Strona główna » Aktualności » Podsumowanie sezonu 2021/22 w wykonaniu Juventusu: wstęp
Podsumowanie sezonu 2021/22 w wykonaniu Juventusu: wstęp
Fot. Marco Iacobucci Epp / Shutterstock.com
Wzorem sezonu 2020/21 dokonam podsumowania sezonu w wykonaniu wszystkich graczy Juventusu w minionej kampanii. Każdy zawodnik doczeka się własnej notki, a o ich kolejności będzie decydować ilość minut rozegranych w całym sezonie. Dzięki temu cały projekt zyska na dynamice, będzie wymienność pozycji, unikniemy monotonii analizowania formacji po formacji, czy czytania o sześciu obrońcach pod rząd. Oceniam w skali 1 do10, a wyjściowa nota to 5.
Wielokrotnie wsadzę kij w mrowisko, którym to mrowiskiem są dla mnie opinie fanów Juventusu, wyrażane czy to na forum juvepoland, czy w komentarzach pod newsami, czy też w social mediach JP. Poziom malkontenctwa, niezadowolenia, krytykowania wszystkiego w czambuł, którego tam doświadczamy, bywa przytłaczający. Allegri beton, Allegri out, Agnelii do dymisji, Nedved idiota, piłkarze tragiczni, od oglądania krwawią oczy. Źle, źle, źle. Ludzie ci z pewnością mają pidżamkę ze Smerfem Marudą, codziennie wstają z deszczem za oknem warcząc na wszystkich dookoła.
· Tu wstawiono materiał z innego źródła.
(11R)-hydroperoxy-(9Z,12Z,15Z)-octadecatrienoate (cpd37475) in ModelSEED biochemistry

formula C18H29O4, charge -1; SMILES CC/C=C\C/C=C\[C@@H](/C=C\CCCCCCCC(=O)[O-])OO; InChIKey RYAKCZURVOCRAI-JZTOSSBESA-M

Synonyms: (9Z,11R,12Z,15Z)-11-hydroperoxyoctadeca-10,12,15-trienoate

ChEBI 133989

Formed in:
- O2 + Linolenate => (11R)-hydroperoxy-(9Z,12Z,15Z)-octadecatrienoate (rxn53108)
Consumed in:
- (11R)-hydroperoxy-(9Z,12Z,15Z)-octadecatrienoate <=> 9(S)-HPOT (rxn53115)
- (11R)-hydroperoxy-(9Z,12Z,15Z)-octadecatrienoate <=> (13R)-hydroperoxy-(9Z,11E,15Z)-octadecatrienoate (rxn53116)
Helb (MGI:MGI:2152895)
GO-CAM causal activity model. Organism: Mus musculus.

Annotated activities:
- Helb has DNA helicase activity [PMID 11557815]
- Helb acts causally upstream of or within DNA-templated DNA replication [PMID 11557815]
- Helb acts causally upstream of or within DNA replication, synthesis of primer [PMID 11557815]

Nie chcę nikogo obrażać, zresztą nie będę czynił żadnych personalnych wycieczek. No chyba, że wywiąże się jakaś ciekawa dyskusja, ale nie będę wówczas stosował żadnych wycieczek ad personam, tylko odnosił się do merytoryki i argumentów, których to niestety często w tych krytykanckich komentarzach bardzo brakuje.
Nie uważam, że wszystko było super, bo na pewno nie było. Po raz pierwszy od dekady zakończyliśmy kampanię bez uzupełnienia gabloty o jakiekolwiek trofeum. Wielokrotnie nasza gra była męcząca, trudna do oglądania, nie potrafiliśmy zdominować słabszych rywali, czy też kończyliśmy mecze z żenującą liczbą sytuacji bramkowych. Rozumiem, że po serii dziewięciu Scudetti z rzędu, wszystko poniżej pierwszego miejsca będzie uznawane za porażkę. Ja również mam podobną mentalność – taką jak powinni mieć kibice Juventusu. Zwycięstwa to jedyne co się liczy.
Jednocześnie warto tutaj wziąć pod uwagę szereg faktów, które będą w większym czy mniejszym stopniu okolicznością łagodzącą dla naszego końcowego wyniku:
- Allegri dostał kadrę, która niekoniecznie predestynowała nas do walki o Scudetto.
- Cristiano Ronaldo, zawodnik, na którym w 100% opierała się nasza gra ofensywna od 2018 roku, na 5 dni przed końcem okienka transferowego zmienił zdanie i mimo zapowiedzi z przełomu lipca i sierpnia opuścił Juve. Powstał zatem ogromny krater w naszym ataku.
- Nie przeprowadziliśmy zbyt wielu wzmocnień, a w zasadzie jedynym piłkarzem zakupionym do pierwszego składu był Manuel Locatelli, który też przyszedł do nas na dwa tygodnie przed zamknięciem mercato.
- Zaliczyliśmy ogromny falstart, gromadząc tylko dwa punkty w pierwszych czterech spotkaniach. Od 30 listopada i meczu z Salernitaną do końca sezonu byliśmy najlepiej punktującą drużyną w lidze.
- Paradoksalnie, jedne z najlepszych spotkań rozegraliśmy w rewanżu z Villarreal (do 78 minuty), oraz z Interem (0:1), gdzie nerazzurri wręcz nie istnieli na boisku, a zwycięstwo zawdzięczają dużemu szczęściu i błędom sędziowskim (via niepodyktowany karny na Zakarii)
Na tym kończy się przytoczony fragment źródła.